Your instructions: Write out the entries below exactly, from the first line to the one with "(1) Acetyl-[acyl-carrier protein]", both ends included.

Exercise materials:

Fatty acid biosynthesis, elongation (module M00083, complete in this genome)
(1) Acetyl-[acyl-carrier protein] + Malonyl-[acyl-carrier protein] <=> Acetoacetyl-[acp]. Acetyl-[acyl-carrier protein] + Malonyl-[acyl-carrier protein] <=> Acetoacetyl-[acp] + CO2 + Acyl-carrier protein (R04355, EC 2.3.1.179, 2.3.1.41). Catalysed by 3-oxoacyl-[acyl-carrier-protein] synthase I: Reut_B3927; 3-oxoacyl-[acyl-carrier-protein] synthase II: Reut_A2261.
(2) Acetoacetyl-[acp] <=> (3R)-3-Hydroxybutanoyl-[acyl-carrier protein]. (3R)-3-Hydroxybutanoyl-[acyl-carrier protein] + NADP+ <=> Acetoacetyl-[acp] + NADPH + H+ (R04533, EC 1.1.1.100). Catalysed by 3-oxoacyl-[acyl-carrier protein] reductase: Reut_A1570, Reut_A1622, Reut_A2263, Reut_A2505, Reut_A2616, Reut_A2858, Reut_B3486, Reut_B3848, Reut_B3871, Reut_B3935, Reut_B4170, Reut_B4557, Reut_B4754, Reut_C6224, Reut_C6276, Reut_C6404.
(3) (3R)-3-Hydroxybutanoyl-[acyl-carrier protein] <=> But-2-enoyl-[acyl-carrier protein]. (3R)-3-Hydroxybutanoyl-[acyl-carrier protein] <=> But-2-enoyl-[acyl-carrier protein] + H2O (R04428, EC 4.2.1.59). Catalysed by 3-hydroxyacyl-[acyl-carrier-protein] dehydratase: Reut_A1870.
(4) But-2-enoyl-[acyl-carrier protein] <=> Butyryl-[acp]. Butyryl-[acp] + NAD+ <=> But-2-enoyl-[acyl-carrier protein] + NADH + H+ (R04429, EC 1.3.1.9). Catalysed by enoyl-[acyl-carrier protein] reductase I: Reut_A0628, Reut_A2130. Alternatively: Butyryl-[acp] + NADP+ <=> But-2-enoyl-[acyl-carrier protein] + NADPH + H+ (R04430, EC 1.3.1.10). Catalysed by enoyl-[acyl-carrier protein] reductase I: Reut_A0628, Reut_A2130.
(5) Butyryl-[acp] + Malonyl-[acyl-carrier protein] <=> 3-Oxohexanoyl-[acp]. Butyryl-[acp] + Malonyl-[acyl-carrier protein] <=> 3-Oxohexanoyl-[acp] + CO2 + Acyl-carrier protein (R04952, EC 2.3.1.179, 2.3.1.41). Catalysed by 3-oxoacyl-[acyl-carrier-protein] synthase I: Reut_B3927; 3-oxoacyl-[acyl-carrier-protein] synthase II: Reut_A2261.
(6) 3-Oxohexanoyl-[acp] <=> (3R)-3-Hydroxyhexanoyl-[acyl-carrier protein]. (3R)-3-Hydroxyhexanoyl-[acyl-carrier protein] + NADP+ <=> 3-Oxohexanoyl-[acp] + NADPH + H+ (R04953, EC 1.1.1.100). Catalysed by 3-oxoacyl-[acyl-carrier protein] reductase: Reut_A1570, Reut_A1622, Reut_A2263, Reut_A2505, Reut_A2616, Reut_A2858, Reut_B3486, Reut_B3848, Reut_B3871, Reut_B3935, Reut_B4170, Reut_B4557, Reut_B4754, Reut_C6224, Reut_C6276, Reut_C6404.
(7) (3R)-3-Hydroxyhexanoyl-[acyl-carrier protein] <=> trans-Hex-2-enoyl-[acp]. (3R)-3-Hydroxyhexanoyl-[acyl-carrier protein] <=> trans-Hex-2-enoyl-[acp] + H2O (R04954, EC 4.2.1.59). Catalysed by 3-hydroxyacyl-[acyl-carrier-protein] dehydratase: Reut_A1870.
(8) trans-Hex-2-enoyl-[acp] <=> Hexanoyl-[acp]. Hexanoyl-[acp] + NAD+ <=> trans-Hex-2-enoyl-[acp] + NADH + H+ (R04955, EC 1.3.1.9). Catalysed by enoyl-[acyl-carrier protein] reductase I: Reut_A0628, Reut_A2130. Alternatively: Hexanoyl-[acp] + NADP+ <=> trans-Hex-2-enoyl-[acp] + NADPH + H+ (R04956, EC 1.3.1.10). Catalysed by enoyl-[acyl-carrier protein] reductase I: Reut_A0628, Reut_A2130.
(9) Hexanoyl-[acp] + Malonyl-[acyl-carrier protein] <=> 3-Oxooctanoyl-[acp]. Hexanoyl-[acp] + Malonyl-[acyl-carrier protein] <=> 3-Oxooctanoyl-[acp] + CO2 + Acyl-carrier protein (R04957, EC 2.3.1.179, 2.3.1.41). Catalysed by 3-oxoacyl-[acyl-carrier-protein] synthase I: Reut_B3927; 3-oxoacyl-[acyl-carrier-protein] synthase II: Reut_A2261.
(10) 3-Oxooctanoyl-[acp] <=> (3R)-3-Hydroxyoctanoyl-[acyl-carrier protein]. (3R)-3-Hydroxyoctanoyl-[acyl-carrier protein] + NADP+ <=> 3-Oxooctanoyl-[acp] + NADPH + H+ (R04536, EC 1.1.1.100). Catalysed by 3-oxoacyl-[acyl-carrier protein] reductase: Reut_A1570, Reut_A1622, Reut_A2263, Reut_A2505, Reut_A2616, Reut_A2858, Reut_B3486, Reut_B3848, Reut_B3871, Reut_B3935, Reut_B4170, Reut_B4557, Reut_B4754, Reut_C6224, Reut_C6276, Reut_C6404.
(11) (3R)-3-Hydroxyoctanoyl-[acyl-carrier protein] <=> trans-Oct-2-enoyl-[acp]. (3R)-3-Hydroxyoctanoyl-[acyl-carrier protein] <=> trans-Oct-2-enoyl-[acp] + H2O (R04537, EC 4.2.1.59). Catalysed by 3-hydroxyacyl-[acyl-carrier-protein] dehydratase: Reut_A1870.
(12) trans-Oct-2-enoyl-[acp] <=> Octanoyl-[acp]. Octanoyl-[acp] + NAD+ <=> trans-Oct-2-enoyl-[acp] + NADH + H+ (R04958, EC 1.3.1.9). Catalysed by enoyl-[acyl-carrier protein] reductase I: Reut_A0628, Reut_A2130. Alternatively: Octanoyl-[acp] + NADP+ <=> trans-Oct-2-enoyl-[acp] + NADPH + H+ (R04959, EC 1.3.1.10). Catalysed by enoyl-[acyl-carrier protein] reductase I: Reut_A0628, Reut_A2130.
(13) Octanoyl-[acp] + Malonyl-[acyl-carrier protein] <=> 3-Oxodecanoyl-[acp]. Octanoyl-[acp] + Malonyl-[acyl-carrier protein] <=> 3-Oxodecanoyl-[acp] + CO2 + Acyl-carrier protein (R04960, EC 2.3.1.179, 2.3.1.41). Catalysed by 3-oxoacyl-[acyl-carrier-protein] synthase I: Reut_B3927; 3-oxoacyl-[acyl-carrier-protein] synthase II: Reut_A2261.
(14) 3-Oxodecanoyl-[acp] <=> (3R)-3-Hydroxydecanoyl-[acyl-carrier protein]. (3R)-3-Hydroxydecanoyl-[acyl-carrier protein] + NADP+ <=> 3-Oxodecanoyl-[acp] + NADPH (R04534, EC 1.1.1.100). Catalysed by 3-oxoacyl-[acyl-carrier protein] reductase: Reut_A1570, Reut_A1622, Reut_A2263, Reut_A2505, Reut_A2616, Reut_A2858, Reut_B3486, Reut_B3848, Reut_B3871, Reut_B3935, Reut_B4170, Reut_B4557, Reut_B4754, Reut_C6224, Reut_C6276, Reut_C6404.
(15) (3R)-3-Hydroxydecanoyl-[acyl-carrier protein] <=> trans-Dec-2-enoyl-[acp]. (3R)-3-Hydroxydecanoyl-[acyl-carrier protein] <=> trans-Dec-2-enoyl-[acp] + H2O (R04535, EC 4.2.1.59). Catalysed by 3-hydroxyacyl-[acyl-carrier-protein] dehydratase: Reut_A1870.
(16) trans-Dec-2-enoyl-[acp] <=> Decanoyl-[acp]. Decanoyl-[acp] + NAD+ <=> trans-Dec-2-enoyl-[acp] + NADH + H+ (R04961, EC 1.3.1.9). Catalysed by enoyl-[acyl-carrier protein] reductase I: Reut_A0628, Reut_A2130. Alternatively: Decanoyl-[acp] + NADP+ <=> trans-Dec-2-enoyl-[acp] + NADPH + H+ (R04962, EC 1.3.1.10). Catalysed by enoyl-[acyl-carrier protein] reductase I: Reut_A0628, Reut_A2130.
(17) Decanoyl-[acp] + Malonyl-[acyl-carrier protein] <=> 3-Oxododecanoyl-[acp]. Decanoyl-[acp] + Malonyl-[acyl-carrier protein] <=> 3-Oxododecanoyl-[acp] + CO2 + Acyl-carrier protein (R04963, EC 2.3.1.179, 2.3.1.41). Catalysed by 3-oxoacyl-[acyl-carrier-protein] synthase I: Reut_B3927; 3-oxoacyl-[acyl-carrier-protein] synthase II: Reut_A2261.
(18) 3-Oxododecanoyl-[acp] <=> (3R)-3-Hydroxydodecanoyl-[acyl-carrier protein]. (3R)-3-Hydroxydodecanoyl-[acyl-carrier protein] + NADP+ <=> 3-Oxododecanoyl-[acp] + NADPH + H+ (R04964, EC 1.1.1.100). Catalysed by 3-oxoacyl-[acyl-carrier protein] reductase: Reut_A1570, Reut_A1622, Reut_A2263, Reut_A2505, Reut_A2616, Reut_A2858, Reut_B3486, Reut_B3848, Reut_B3871, Reut_B3935, Reut_B4170, Reut_B4557, Reut_B4754, Reut_C6224, Reut_C6276, Reut_C6404.
(19) (3R)-3-Hydroxydodecanoyl-[acyl-carrier protein] <=> trans-Dodec-2-enoyl-[acp]. (3R)-3-Hydroxydodecanoyl-[acyl-carrier protein] <=> trans-Dodec-2-enoyl-[acp] + H2O (R04965, EC 4.2.1.59). Catalysed by 3-hydroxyacyl-[acyl-carrier-protein] dehydratase: Reut_A1870.
(20) trans-Dodec-2-enoyl-[acp] <=> Dodecanoyl-[acyl-carrier protein]. Dodecanoyl-[acyl-carrier protein] + NAD+ <=> trans-Dodec-2-enoyl-[acp] + NADH + H+ (R04724, EC 1.3.1.9). Catalysed by enoyl-[acyl-carrier protein] reductase I: Reut_A0628, Reut_A2130. Alternatively: Dodecanoyl-[acyl-carrier protein] + NADP+ <=> trans-Dodec-2-enoyl-[acp] + NADPH + H+ (R04725, EC 1.3.1.10). Catalysed by enoyl-[acyl-carrier protein] reductase I: Reut_A0628, Reut_A2130.
(21) Dodecanoyl-[acyl-carrier protein] + Malonyl-[acyl-carrier protein] <=> 3-Oxotetradecanoyl-[acp]. Dodecanoyl-[acyl-carrier protein] + Malonyl-[acyl-carrier protein] <=> 3-Oxotetradecanoyl-[acp] + CO2 + Acyl-carrier protein (R04726, EC 2.3.1.179, 2.3.1.41). Catalysed by 3-oxoacyl-[acyl-carrier-protein] synthase I: Reut_B3927; 3-oxoacyl-[acyl-carrier-protein] synthase II: Reut_A2261.
(22) 3-Oxotetradecanoyl-[acp] <=> (3R)-3-Hydroxytetradecanoyl-[acyl-carrier protein]. (3R)-3-Hydroxytetradecanoyl-[acyl-carrier protein] + NADP+ <=> 3-Oxotetradecanoyl-[acp] + NADPH + H+ (R04566, EC 1.1.1.100). Catalysed by 3-oxoacyl-[acyl-carrier protein] reductase: Reut_A1570, Reut_A1622, Reut_A2263, Reut_A2505, Reut_A2616, Reut_A2858, Reut_B3486, Reut_B3848, Reut_B3871, Reut_B3935, Reut_B4170, Reut_B4557, Reut_B4754, Reut_C6224, Reut_C6276, Reut_C6404.
(23) (3R)-3-Hydroxytetradecanoyl-[acyl-carrier protein] <=> trans-Tetradec-2-enoyl-[acp]. (3R)-3-Hydroxytetradecanoyl-[acyl-carrier protein] <=> trans-Tetradec-2-enoyl-[acp] + H2O (R04568, EC 4.2.1.59). Catalysed by 3-hydroxyacyl-[acyl-carrier-protein] dehydratase: Reut_A1870.
(24) trans-Tetradec-2-enoyl-[acp] <=> Tetradecanoyl-[acp]. Tetradecanoyl-[acp] + NAD+ <=> trans-Tetradec-2-enoyl-[acp] + NADH + H+ (R04966, EC 1.3.1.9). Catalysed by enoyl-[acyl-carrier protein] reductase I: Reut_A0628, Reut_A2130. Alternatively: Tetradecanoyl-[acp] + NADP+ <=> trans-Tetradec-2-enoyl-[acp] + NADPH + H+ (R04967, EC 1.3.1.10). Catalysed by enoyl-[acyl-carrier protein] reductase I: Reut_A0628, Reut_A2130.
(25) Tetradecanoyl-[acp] + Malonyl-[acyl-carrier protein] <=> 3-Oxohexadecanoyl-[acp]. Tetradecanoyl-[acp] + Malonyl-[acyl-carrier protein] <=> 3-Oxohexadecanoyl-[acp] + CO2 + Acyl-carrier protein (R04968, EC 2.3.1.179, 2.3.1.41). Catalysed by 3-oxoacyl-[acyl-carrier-protein] synthase I: Reut_B3927; 3-oxoacyl-[acyl-carrier-protein] synthase II: Reut_A2261.
(26) 3-Oxohexadecanoyl-[acp] <=> (3R)-3-Hydroxypalmitoyl-[acyl-carrier protein]. (3R)-3-Hydroxypalmitoyl-[acyl-carrier protein] + NADP+ <=> 3-Oxohexadecanoyl-[acp] + NADPH + H+ (R04543, EC 1.1.1.100). Catalysed by 3-oxoacyl-[acyl-carrier protein] reductase: Reut_A1570, Reut_A1622, Reut_A2263, Reut_A2505, Reut_A2616, Reut_A2858, Reut_B3486, Reut_B3848, Reut_B3871, Reut_B3935, Reut_B4170, Reut_B4557, Reut_B4754, Reut_C6224, Reut_C6276, Reut_C6404.
(27) (3R)-3-Hydroxypalmitoyl-[acyl-carrier protein] <=> trans-Hexadec-2-enoyl-[acp]. (3R)-3-Hydroxypalmitoyl-[acyl-carrier protein] <=> trans-Hexadec-2-enoyl-[acp] + H2O (R04544, EC 4.2.1.59). Catalysed by 3-hydroxyacyl-[acyl-carrier-protein] dehydratase: Reut_A1870.
(28) trans-Hexadec-2-enoyl-[acp] <=> Hexadecanoyl-[acp]. Hexadecanoyl-[acp] + NAD+ <=> trans-Hexadec-2-enoyl-[acp] + NADH + H+ (R04969, EC 1.3.1.9). Catalysed by enoyl-[acyl-carrier protein] reductase I: Reut_A0628, Reut_A2130. Alternatively: Hexadecanoyl-[acp] + NADP+ <=> trans-Hexadec-2-enoyl-[acp] + NADPH + H+ (R04970, EC 1.3.1.10). Catalysed by enoyl-[acyl-carrier protein] reductase I: Reut_A0628, Reut_A2130.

Completed exercise:
Fatty acid biosynthesis, elongation (module M00083, complete in this genome)
(1) Acetyl-[acyl-carrier protein] + Malonyl-[acyl-carrier protein] <=> Acetoacetyl-[acp]. Acetyl-[acyl-carrier protein] + Malonyl-[acyl-carrier protein] <=> Acetoacetyl-[acp] + CO2 + Acyl-carrier protein (R04355, EC 2.3.1.179, 2.3.1.41). Catalysed by 3-oxoacyl-[acyl-carrier-protein] synthase I: Reut_B3927; 3-oxoacyl-[acyl-carrier-protein] synthase II: Reut_A2261.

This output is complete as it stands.